TASK TO COMPLETE. Retype, word for word, each line between the lines holding "- Ctc1 (CTS" and "- Parp1 (poly", inclusive, and leave the rest of the data alone.

[Collected data]
MP:0008058 abnormal DNA repair
Mus musculus, Enrichr library MGI Mammalian Phenotype 2017

Set type: genes associated with a phenotype

Genes (27):
- Atad5 (ATPase family, AAA domain containing 5)
- Brca2 (breast cancer 2, early onset)
- Cdc14b (CDC14 cell division cycle 14B)
- Chd2 (chromodomain helicase DNA binding protein 2)
- Cops5 (COP9 signalosome subunit 5)
- Ctc1 (CTS telomere maintenance complex component 1)
- Dkc1 (dyskeratosis congenita 1, dyskerin)
- Ercc1 (excision repair cross-complementing rodent repair deficiency, complementation group 1)
- Ercc2 (excision repair cross-complementing rodent repair deficiency, complementation group 2)
- Ercc8 (excision repaiross-complementing rodent repair deficiency, complementation group 8)
- Fen1 (flap structure specific endonuclease 1)
- Hormad1 (HORMA domain containing 1)
- Rif1 (replication timing regulatory factor 1)
- Irf1 (interferon regulatory factor 1)
- Lig4 (ligase IV, DNA, ATP-dependent)
- Neil3 (nei like 3 (E. coli))
- Parp1 (poly (ADP-ribose) polymerase family, member 1)
- Parp2 (poly (ADP-ribose) polymerase family, member 2)
- Pms2 (PMS1 homolog2, mismatch repair system component)
- Pnp (purine-nucleoside phosphorylase)
- Prkdc (protein kinase, DNA activated, catalytic polypeptide)
- Sirt1 (sirtuin 1)
- Polk (polymerase (DNA directed), kappa)
- Terc (telomerase RNA component)
- Trip13 (thyroid hormone receptor interactor 13)
- Trp53bp1 (transformation related protein 53 binding protein 1)
- Xrcc4 (X-ray repair complementing 4)
GLYCTK (Homo sapiens): relations recorded in curated interaction databases

GLYCTK interacts with ACTMAP (IntAct/BioGRID) [PMID 32296183]; ADAMTSL4 (IntAct/BioGRID) [PMID 32296183]; ANKRD53 (IntAct/BioGRID) [PMID 32296183]; ARMC5 (IntAct/BioGRID) [PMID 32296183]; ATP23 (IntAct/BioGRID) [PMID 32296183]; BAIAP2L2 (BioGRID) [PMID 32296183]; CALCOCO2 (IntAct/BioGRID) [PMID 25416956]; CEP70 (IntAct/BioGRID) [PMID 32296183]; DDX39A (BioGRID) [PMID 32393512]; DTX2 (IntAct/BioGRID) [PMID 25416956, 32296183]; EFHC2 (IntAct/BioGRID) [PMID 32296183]; GMPPB (IntAct/BioGRID) [PMID 32296183]; GOLGA2 (IntAct/BioGRID) [PMID 25416956, 32296183]; IHO1 (IntAct/BioGRID) [PMID 32296183]; KLHL12 (IntAct/BioGRID) [PMID 25416956]; KRT13 (IntAct/BioGRID) [PMID 32296183]; KRT15 (IntAct/BioGRID) [PMID 25416956]; KRT19 (IntAct/BioGRID) [PMID 32296183]; KRT34 (IntAct/BioGRID) [PMID 32296183]; KRT75 (IntAct/BioGRID) [PMID 32296183]; KRTAP19-5 (IntAct/BioGRID) [PMID 32296183]; KRTAP6-2 (IntAct/BioGRID) [PMID 32296183]; KRTAP6-3 (BioGRID) [PMID 32296183]; LZTS2 (IntAct/BioGRID) [PMID 32296183]; MAGED1 (IntAct/BioGRID) [PMID 32296183].
GLYCTK interacts with METTL15 (IntAct/BioGRID) [PMID 32296183]; METTL27 (IntAct/BioGRID) [PMID 32296183]; MGAT5B (BioGRID) [PMID 32296183]; MIS18A (IntAct/BioGRID) [PMID 32296183]; MORN3 (IntAct/BioGRID) [PMID 32296183]; NFKBID (IntAct/BioGRID) [PMID 32296183]; NOTO (IntAct/BioGRID) [PMID 32296183]; NT5C2 (IntAct/BioGRID) [PMID 32296183]; PFDN5 (IntAct/BioGRID) [PMID 32296183]; PICK1 (IntAct/BioGRID) [PMID 32296183]; PLAGL2 (IntAct/BioGRID) [PMID 32296183]; POMC (IntAct/BioGRID) [PMID 32296183]; PRDM14 (IntAct/BioGRID) [PMID 32296183]; PUDP (IntAct/BioGRID) [PMID 32296183]; RBCK1 (IntAct/BioGRID) [PMID 32296183]; RBPMS (IntAct/BioGRID) [PMID 25416956]; REL (IntAct/BioGRID) [PMID 25416956, 32296183]; SAXO1 (IntAct/BioGRID) [PMID 25416956]; SERTAD1 (IntAct/BioGRID) [PMID 32296183]; SMUG1 (IntAct/BioGRID) [PMID 32296183]; SNF8 (IntAct/BioGRID) [PMID 32296183]; SPAG8 (IntAct/BioGRID) [PMID 32296183]; SPRED1 (IntAct/BioGRID) [PMID 32296183]; STK33 (IntAct/BioGRID) [PMID 21988832]; TRIM27 (IntAct/BioGRID) [PMID 25416956].
GLYCTK interacts with TRIM42 (IntAct/BioGRID) [PMID 25416956]; TRIP13 (IntAct/BioGRID/HPRD) [PMID 16189514, 19060904, 25416956, 32296183]; TUBGCP4 (IntAct/BioGRID) [PMID 25416956]; UBP1 (IntAct/BioGRID) [PMID 21988832]; UFSP1 (IntAct/BioGRID) [PMID 32296183]; ZFP90 (IntAct/BioGRID) [PMID 32296183]; ZG16 (IntAct/BioGRID) [PMID 32296183]; ZIM2 (IntAct/BioGRID) [PMID 32296183]; ZNF620 (IntAct/BioGRID) [PMID 32296183]; ZNF688 (IntAct/BioGRID) [PMID 32296183]; ZNF785 (BioGRID) [PMID 32296183].
Organism: Mus musculus (genes given as human orthologs)
Source: Harmonizome dataset MPO Gene-Phenotype Associations
Set type: phenotype
Association: gene-phenotype associations from phenotyping studies of knockout mice
Measurement: association by various assays depending on phenotype

Genes (72):
- A4GALT (alpha 1,4-galactosyltransferase (P1PK blood group))
- ADCY5 (adenylate cyclase 5)
- ADORA2A (adenosine A2a receptor)
- ADRA1B (adrenoceptor alpha 1B)
- ADRA1D (adrenoceptor alpha 1D)
- APBA1 (amyloid beta precursor protein binding family A member 1)
- AQP4 (aquaporin 4)
- CACNA1B (calcium voltage-gated channel subunit alpha1 B)
- CACNA1G (calcium voltage-gated channel subunit alpha1 G)
- CACNA2D1 (calcium voltage-gated channel auxiliary subunit alpha2delta 1)
- CACNB4 (calcium voltage-gated channel auxiliary subunit beta 4)
- CALCB (calcitonin related polypeptide beta)
- CCKBR (cholecystokinin B receptor)
- CD81 (CD81 molecule)
- CHRM2 (cholinergic receptor muscarinic 2)
- CHRM5 (cholinergic receptor muscarinic 5)
- CHRNA4 (cholinergic receptor nicotinic alpha 4 subunit)
- CNR1 (cannabinoid receptor 1)
- CYFIP2 (cytoplasmic FMR1 interacting protein 2)
- DAO (D-amino acid oxidase)
- DLG4 (discs large MAGUK scaffold protein 4)
- DRD1 (dopamine receptor D1)
- DRD2 (dopamine receptor D2)
- DRD3 (dopamine receptor D3)
- DRD4 (dopamine receptor D4)
- GABBR1 (gamma-aminobutyric acid type B receptor subunit 1)
- GABBR2 (gamma-aminobutyric acid type B receptor subunit 2)
- GABRA1 (gamma-aminobutyric acid type A receptor subunit alpha1)
- GABRA2 (gamma-aminobutyric acid type A receptor subunit alpha2)
- GABRA4 (gamma-aminobutyric acid type A receptor subunit alpha4)
- GABRB3 (gamma-aminobutyric acid type A receptor subunit beta3)
- GABRD (gamma-aminobutyric acid type A receptor subunit delta)
- GABRG2 (gamma-aminobutyric acid type A receptor subunit gamma2)
- GNAZ (G protein subunit alpha z)
- GPRASP1 (G protein-coupled receptor associated sorting protein 1)
- GRM5 (glutamate metabotropic receptor 5)
- HIPK2 (homeodomain interacting protein kinase 2)
- HLTF (helicase like transcription factor)
- HTR2C (5-hydroxytryptamine receptor 2C)
- HTR6 (5-hydroxytryptamine receptor 6)
- KCNK2 (potassium two pore domain channel subfamily K member 2)
- KIT (KIT proto-oncogene, receptor tyrosine kinase)
- LRRK2 (leucine rich repeat kinase 2)
- MCHR1 (melanin concentrating hormone receptor 1)
- MGLL (monoglyceride lipase)
- NPY1R (neuropeptide Y receptor Y1)
- NR1I2 (nuclear receptor subfamily 1 group I member 2)
- OPRK1 (opioid receptor kappa 1)
- OPRL1 (opioid related nociceptin receptor 1)
- OPRM1 (opioid receptor mu 1)
- PDLIM5 (PDZ and LIM domain 5)
- PLAT (plasminogen activator, tissue type)
- PLCL1 (phospholipase C like 1 (inactive))
- PPP1R1B (protein phosphatase 1 regulatory inhibitor subunit 1B)
- PRKCG (protein kinase C gamma)
- PRKN (parkin RBR E3 ubiquitin protein ligase)
- RGS4 (regulator of G protein signaling 4)
- RPS6KA5 (ribosomal protein S6 kinase A5)
- S100A10 (S100 calcium binding protein A10)
- SERPINA6 (serpin family A member 6)
- SLC17A8 (solute carrier family 17 member 8)
- SLC18A2 (solute carrier family 18 member A2)
- SLC29A1 (solute carrier family 29 member 1 (Augustine blood group))
- SLC6A2 (solute carrier family 6 member 2)
- SLC6A4 (solute carrier family 6 member 4)
- TACR1 (tachykinin receptor 1)
- TAMALIN (trafficking regulator and scaffold protein tamalin)
- TAOK2 (TAO kinase 2)
- TRPV1 (transient receptor potential cation channel subfamily V member 1)
- UNC79 (unc-79 subunit of NALCN channel complex)
- UPP1 (uridine phosphorylase 1)
- WFS1 (wolframin ER transmembrane glycoprotein)

Gene set: impaired behavioral response to xenobiotic
decreased sensitivity to a foreign compound capable of inducing the appearance of behavioral response, such as consumption preference, induced hyperactivity or stereotypic behavior, or increased dosage threshold for the appearance of the behavioral response (Mammalian Phenotype Ontology, MP_0009747)
Link: http://www.informatics.jax.org/searches/Phat.cgi?id=MP:0009747
Transcription factor: ZNF75A (zinc finger protein 75A)
Species: Homo sapiens
Database: ChEA3 tissue library, breast
Content: genes co-expressed with the factor in samples of this tissue

Co-expressed genes (300):
CSKMT, RP11-777B9.5, XYLT2, C19orf48P, HINT3, RABGGTB, TAF1D, MTCO2P32, GNPTAB, CTC-422A18.2, RP11-478B11.2, RP11-155G14.5, EIF4A2, CCNL1, RPS2P45, SERAC1, GCM1, LRIG3, SYCP3, ACOX1, HES7, SNHG32, ZNF66, SUMO2P12, OR56B2,
TMEM107, CTC1, CDKL1, CD3G, RPS3AP46, GBP1P1, KB-1562D12.3, CELF5, LMO3, EMX2, RP11-292K15.1, ABC7-42418200C9.1, DNAJB5P1, RP11-846F4.10, RP11-680E19.2, NIFKP4, PPIL6, DCLRE1C, RP11-777F6.3, HMGN1P14, FBXO21, SACK1A, USF1, BMI1P1, RPL32P31,
TENM3, RP11-44N17.1, WDR74, CTD-2542C24.3, RP11-164C12.1, ADRB1, RPS15AP3, FCGR2A, MYO3B, SEC63P2, SLC25A48, HTATSF1P1, FBXL17, RP11-172F4.2, AC091493.1, BROX, TEX101, AC068044.1, SIAE, SUZ12P1, SCAND3, PIGX, ADCY9, RP11-629O19.1, CYCSP35,
CDC5L, RP11-46H11.2, AC008686.1, RP11-385M4.2, FAM231B, PNRC2P1, FAM76A, GFAP, NPM1P32, CACNA1A, H2BC26, PSMC1P5, BLTP3A, AL137164.1, AC005255.3, SNX18P14, PCBP2P3, SUMO2P6, RP11-507M3.1, AC010287.1, LLNLF-187D8.1, GLP2R, TTC14, AC011330.5, GPLD1,
RPSAP7, KLHDC1, TSPY18P, TSPY19P, USP9YP8, RP11-932O9.3, AC087651.1, IGHVIII-5-1, ABC12-47043100G14.2, AC005042.1, AC006499.9, AC007742.3, AC008622.1, AC008641.1, AC010518.2, AC011380.1, AC012363.1, AC016734.1, AC018902.1, AC022210.1, AC026449.1, AC055866.1, AC069499.1, AC073130.2, AC098784.1,
AC104581.1, AC105009.1, AL135842.1, AL138751.1, AL158839.1, AL356135.1, AP001888.1, CDY17P, CH17-184J24.2, CH17-184J24.3, CH17-184J24.4, CH17-220P3.1, CH17-220P3.2, CH17-220P3.3, CR759815.1, CR847794.1, GPM6BP1, GPM6BP2, GU182354.3, GU182358.3, HSFY6P, HSFY7P, HSFY8P, IGHD1-1, IGHD1-14,
IGHD1-20, IGHD1-26, IGHD1-7, IGHD1OR15-1A, IGHD1OR15-1B, IGHD2-21, IGHD2-8, IGHD4-11, IGHD4-17, IGHD4-23, IGHD4-4, IGHD4OR15-4A, IGHD4OR15-4B, IGHD5-12, IGHD5-18, IGHD5-24, IGHD5-5, IGHD5OR15-5A, IGHD5OR15-5B, IGHD6-13, IGHD6-19, IGHD6-25, IGHD6-6, IGHD7-27, IGHVII-15-1,
IGHVIII-22-2, MICG, NMTRS-TGA3-1, OFD1P13Y, RAB9AP2, RAB9AP5, RP1-66C13.2, RP11-145M9.2, RP11-157B13.10, RP11-324E6.8, RP11-467N20.8, RP5-1174J21.1, RP6-166C19.18, RP6-166C19.23, ELOCP10, ELOCP11, ELOCP15, ELOCP16, ELOCP26, ELOCP34, ELOCP4, ELOCP5, ELOCP8, TRBD1, TRDD1,
TRDD2, TRDD3, TRIM60P10Y, TRIM60P9Y, TSPY16P, USP9YP17, USP9YP23, USP9YP24, WI2-1043J20.1, ZNF736P12Y, ZNF736P2Y, RP11-147B8.3, AC010518.3, RP11-356K22.1, GU182339.6, RP11-395E19.5, BPY2DP, ZNF736P4Y, RP11-32B5.4, AC063956.1, AC063956.2, DLGAP5P1, RP11-1437A8.2, USP9YP22, USP9YP18,
CTD-3216D2.4, GU182353.5, AL162426.1, GU182339.12, GU182347.12, OR8I4P, RBMY2OP, RP11-541G7.4, RP11-19P22.3, RP6-166C19.12, RP6-166C19.13, RP6-166C19.15, RP6-166C19.19, RP6-166C19.21, RP11-483E23.12, RP11-536P16.11, RP11-657G5.2, RP11-344N17.13, TRBV22OR9-2, RP11-317O24.3, AC010086.5, AC126407.1, CDY15P, NOP56, CDY19P,
RP11-23E10.5, RP11-213L8.1, RP11-441G8.1, HPRT1P3, HSFY5P, RP11-108F14.1, AC079907.1, USP9YP30, TSPY21P, USP9YP33, RP11-105L10.1, NBPF2P, CTC-550B14.10, GPATCH2, RP1-37N7.7, AL049872.1, RP11-366N18.5, MTCYBP6, MIGA1, CTA-21C21.1, RP11-726G23.6, RP4-655C5.7, USP9YP12, IGHVIII-67-2, KRTAP9-10P,
SAR1B, USP9YP16, RP11-160K17.1, RP11-148O7.2, GU182343.5, ZNF638, MTND3P3, ELOCP12, ELOCP6, AL645922.1, CR753845.1, AC007322.3, AC007557.5, IGHV1OR16-2, RBMY2UP, TRIM60P5Y, CLTCL1, AC017019.1, LRRC37A, SENP5, USP9YP20, ENO1P1, RP11-490P13.2, RP11-31A23.1, DYNLT2B
Set: 1-acylglycerol-3-phosphate o-acyltransferase activity
Species: Homo sapiens
Database: Harmonizome dataset GO Molecular Function Annotations 2015
Description: Catalysis of the reaction: acyl-CoA + 1-acyl-sn-glycerol-3-phosphate = CoA + 1,2-diacyl-sn-glycerol-3-phosphate. (Gene Ontology, GO_0003841)
Link: http://amigo.geneontology.org/amigo/term/GO:0003841
Set type: molecular function

Genes (11):
- ABHD5 (abhydrolase domain containing 5, lysophosphatidic acid acyltransferase)
- AGPAT1 (1-acylglycerol-3-phosphate O-acyltransferase 1)
- AGPAT2 (1-acylglycerol-3-phosphate O-acyltransferase 2)
- AGPAT3 (1-acylglycerol-3-phosphate O-acyltransferase 3)
- AGPAT4 (1-acylglycerol-3-phosphate O-acyltransferase 4)
- AGPAT5 (1-acylglycerol-3-phosphate O-acyltransferase 5)
- GPAT3 (glycerol-3-phosphate acyltransferase 3)
- GPAT4 (glycerol-3-phosphate acyltransferase 4)
- LCLAT1 (lysocardiolipin acyltransferase 1)
- LPCAT2 (lysophosphatidylcholine acyltransferase 2)
- MBOAT2 (membrane bound glycerophospholipid O-acyltransferase 2)
# MEPAZINE

Organism: Homo sapiens
Source: DSigDB
Evidence: PubChem bioassay activity

Targets (1):
- ESR1 (estrogen receptor 1): Potency 18.9959 uM; Ratio Potency (uM) 23.0141 uM
Organism: Homo sapiens
Source: GenCC gene-disease validity submissions

Genes (1):
- HBA1 (hemoglobin subunit alpha 1): definitive (autosomal recessive, ClinGen) PMID:879556 PMID:6644819

Disease: HBA1-related alpha thalassemia spectrum
Identifier: MONDO:0100561
NPAS4, NPC1, NPTN, NR1D1, NR1H2, NR2C1, NR2F1, NR2F2, NRAV, NRF1, NRSN2, NRSN2-AS1, NSFL1C, NSL1, NT5DC3, NTMT1, NUBP2, NUBPL, NUDT18, NUFIP1, NUFIP2, NUP133, NUP153, NUP155, NUP214,
NUP37, NUP42, NUP50, NUP50-DT, NUP98, NUS1, NUTF2, NUTM1, NXT2, NYNRIN, OAS1, OAT, OAZ1, OAZ2, OFD1, OGFOD3, OPA1, ORMDL1, ORMDL3, OSBP, OSBP2, OSBPL11, OSBPL3, OTUD1, OTUD5,
OTUD7B, P2RX4, PABIR1, PABIR3, PABPN1, PACRGL, PAFAH1B2, PAFAH2, PALB2, PANX1, PARP12, PARPBP, PATZ1, PAWR, PAWRP1, PAX8-AS1, PAXBP1, PBK, PBX3, PCBP1, PCBP1-AS1, PCBP2, PCED1A, PCGF1, PCK1,
PCLAF, PCMTD2, PCNP, PCNX3, PDCD7, PDE4A, PDF, PDIK1L, PDP2, PDX1, PEF1, PEMT, PER1, PES1, PET100, PEX10, PEX12, PEX5, PFDN2, PFN1, PGAM1, PGAP2, PGAP4, PGBD4, PGM2,
PHAX, PHF23, PHF5A, PHLPP1, PHRF1, PHTF2, PHYH, PIAS4, PICALM, PIF1, PIGB, PIGBOS1, PIGG, PIGN, PIGO, PIGO-AS1, PIGV, PIK3R2, PIK3R4, PIP4K2C, PITRM1, PJA2, PJVK, PKIB, PKMYT1,
PKP4, PLA2G6, PLBD1, PLCD3, PLD3, PLEKHA8, PLEKHG2, PLEKHG3, PLGRKT, PLK3, PLOD3, PMEL, PMPCB, PMS1, PMS2, PNPLA8, PNPT1, PNRC1, PNRC1-DT, PNRC2, POC5, POGK, POLB, POLD3, POLE,
POLE4, POLG, POLG-DT, POLG2, POLK, POLL, POLR1B, POLR1C, POLR1F, POLR1H, POLR1HASP, POLR2E, POLR2I, POLR2M, POLR3E, POLR3G, POM121, POM121C, POMT1, POP4, POR, POU2F3, PPA1, PPAN, PPAN-P2RY11,
PPCS, PPHLN1, PPIC, PPID, PPIL2, PPIL4, PPM1D, PPM1L, PPM1N, PPP1CC, PPP1R12B, PPP1R12C, PPP1R16A, PPP1R35-AS1, PPP1R3F, PPP1R8, PPP2R3B, PPP2R5B, PPP4R1, PPP6C, PPRC1, PPT2, PPT2-EGFL8, PRCC, PRDM1,
PRDM10, PRDM10-DT, PRDM4, PRDX1, PRDX5, PREPL, PRH1, PRH1-PRR4, PRIM1, PRKAA1, PRKAB1, PRKAB1-AS1, PRKAG1, PRKCI, PRKRA, PRKRIP1, PRMT2IP, PRMT3, PROSER1, PROSER3, PRPF18, PRPF3, PRPF4, PRPF40B, PRPF6,
PRR14L, PRR4, PRRG4, PRRT1, PRUNE2, PSMA1, PSMA3, PSMA4, PSMB3, PSMB5, PSMC2, PSMC3IP, PSMD12, PSMD13, PSMD3, PSMD4, PSMD5, PSMD9, PSME3, PSORS1C1, PSPH, PTBP1, PTCD1, PTOV1, PTOV1-AS1,
PTPN11, PTPN6, PTPN9, PTPRB, PTRH2, PTTG1, PURB, PUS1, PUS7L, PXMP2, PXN-AS1, PYCR2, QTMAN, QTRT2, R3HCC1L, R3HDM2, R3HDM2-DT, RAB10, RAB11A, RAB11B, RAB11B-AS1, RAB11FIP1, RAB1B, RAB25, RAB27A,
RAB30, RAB30-DT, RAB35-AS1, RAB3A, RAB40C, RAB5B, RABGEF1, RABGGTA, RACGAP1, RAD17, RAD51, RAD52, RAD54B, RAD54L, RAET1L, RAF1, RAG1, RALA, RALBP1, RAMAC, RANBP2, RAPGEF6, RAPGEFL1, RASSF7, RAVER1,
RBBP5, RBBP8, RBIS, RBL1, RBM15B, RBM22, RBM39, RBM42, RBM7, RBMY2JP, RBPJ, RBPMS, RBPMS-AS1, RBX1, RC3H2, RCAN1, RCC1, RCE1, RECQL, RECQL5, RELCH, RELL1, RELL2, REPIN1, RERE,
RETSAT, REV3L, REX1BD, RFC1, RFC2, RFX1, RFX3, RFXANK, RGMB, RGMB-AS1, RGS9, RGS9BP, RHBDD2, RHBDD3, RHCE, RILPL2, RITA1, RLF, RLIG1, RMDN3, RMND1, RN7SKP114, RN7SKP134, RN7SKP175, RN7SL1,
RN7SL832P, RNASEH2C, RNASEK, RNASEK-C17orf49, RNF111, RNF139, RNF139-DT, RNF141, RNF166, RNF167, RNF186-AS1, RNF187, RNF20, RNF38, RNF43, RNFT2, RNH1, RNMT, RNPS1, RNU11, RNU2-2, RNU2-37P, RNU2-63P, RNU4-2, RNU4ATAC,
# McCune Albright syndrome

Organism: Homo sapiens
Source: Enrichr library Jensen DISEASES
Set type: genes associated with a disease
Resource: http://diseases.jensenlab.org/

Genes (15):
IGF1, NBPF15, AIP, POMC, PPP1R11, GNA15, GNA11, GNAS, SST, FGF23, PRL, AMH, MEN1, LHCGR, PRKAR1A
methylenetetrahydrofolate dehydrogenase (NAD+) activity
Xenopus laevis, Gene Ontology annotations

Catalysis of the reaction: (6R)-5,10-methylene-5,6,7,8-tetrahydrofolate + NAD+ = (6R)-5,10-methenyltetrahydrofolate + NADH.

Identifier: GO:0004487
Parent terms: is a oxidoreductase activity, acting on the CH-NH group of donors, NAD or NADP as acceptor
Aspect: molecular function
Evidence codes: IEA electronic annotation

Genes annotated directly (2):
- mthfd2.L (methylenetetrahydrofolate dehydrogenase (NADP+ dependent) 2, methenyltetrahydrofolate cyclohydrolase L homeolog): enables, IEA
- mthfd2l.S (methylenetetrahydrofolate dehydrogenase (NADP+ dependent) 2 like S homeolog): enables, IEA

TASK OUTPUT.
- Ctc1 (CTS telomere maintenance complex component 1)
- Dkc1 (dyskeratosis congenita 1, dyskerin)
- Ercc1 (excision repair cross-complementing rodent repair deficiency, complementation group 1)
- Ercc2 (excision repair cross-complementing rodent repair deficiency, complementation group 2)
- Ercc8 (excision repaiross-complementing rodent repair deficiency, complementation group 8)
- Fen1 (flap structure specific endonuclease 1)
- Hormad1 (HORMA domain containing 1)
- Rif1 (replication timing regulatory factor 1)
- Irf1 (interferon regulatory factor 1)
- Lig4 (ligase IV, DNA, ATP-dependent)
- Neil3 (nei like 3 (E. coli))
- Parp1 (poly (ADP-ribose) polymerase family, member 1)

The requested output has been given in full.